A Autoridade Marítima Nacional (AMN) recebeu, na última sexta-feira, duas novas embarcações salva-vidas que vão estar à disposição dos comandos do Instituto de Socorros a Náufragos de Aveiro e Ponta Delgada, nos Açores. A SR45 e a SR46 foram apresentadas como “embarcações de terceira geração” e foram construídas na empresa vianense Navallethes e tiveram um custo de 700 mil euros.
Aos jornalistas, o contra-almirante José Vizinha Mirones, diretor-geral da Autoridade Marítima Nacional (AMN), falou da necessidade de renovar a frota, mas assegurou que o plano de investimento da frota daquela entidade ainda não está fechado e garantiu não existir “nenhuma emergência” de meios operacionais.
“Neste momento, temos um plano de investimento que não está ainda completamente terminado. A nossa intenção é, de facto, proceder de uma forma planeada, programada, à renovação da frota que, esperamos, se tudo correr bem, vir a concretizar com o apoio das nossas empresas”, disse, no final da entrega das embarcações aos comandantes do Instituto de Socorros a Náufragos (ISN) de Aveiro e Ponta Delgada.

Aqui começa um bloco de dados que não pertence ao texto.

Paper: PMC12168808
Source: Rummagene, which extracts columns of genes from supplementary tables. Genes are given as human symbols even where the study used another organism, and not in the table's order.

Column: jop-166-1641-s001.pdf-1-ADAM15
Genes (11): ADAM15, CDKN1A, EIF5A, EP300, FOXO1, HNRNPL, IGF1R, INSR, MAP2K7, MAPK1, RPL13A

“Este é um exemplo [Navallethes] de uma ligação virtuosa, que espero venha a ser robustecida, para o desenvolvimento da indústria local. Isto gera emprego, gera inovação, desenvolvimento económico e contribui para o reforço da Marinha e da AMN”.
Com 11 metros de comprimento e equipada com dois motores de 300 cavalos, as embarcações destinam-se a apoiar atividades relacionadas com a salvaguarda da vida humana no mar, em condições ambientais adversas e severas. Segundo, o empresário Portela Rosa, as SR45 e 46 atingem 80 km/hora (40 nós). “Estas embarcações são sinónimo de estabilidade, eficiência e capacidade de auto-adriçamento, permitindo um desempenho excecional em situações de emergência”, disse.
Francisco Portela Rosa afirmou que as embarcações são “de terceira geração, feitas com flutuadores com uma espuma com memória no seu interior, além de terem uma cobertura de poliureia”. “Foram as primeiras com esta tecnologia a ser construídas na empresa. São as meninas dos nossos olhos”, manifestou.
O presidente da Câmara de Viana do Castelo, Luís Nobre, falou da palavra “confiança” que a Marinha depositou no tecido empresarial do concelho. “Se há competência industrial instalada no concelho, é na construção e reparação naval. Há uma relação de confiança na nossa indústria, nesta área e, nesta empresa em particular. Há relevância na indústria nacional para ser aproveitada por todas as entidades nacionais. Só havendo oportunidades de contratação é que pode haver capacidade financeira para desenvolver e inovar”, assegurou Luís Nobre.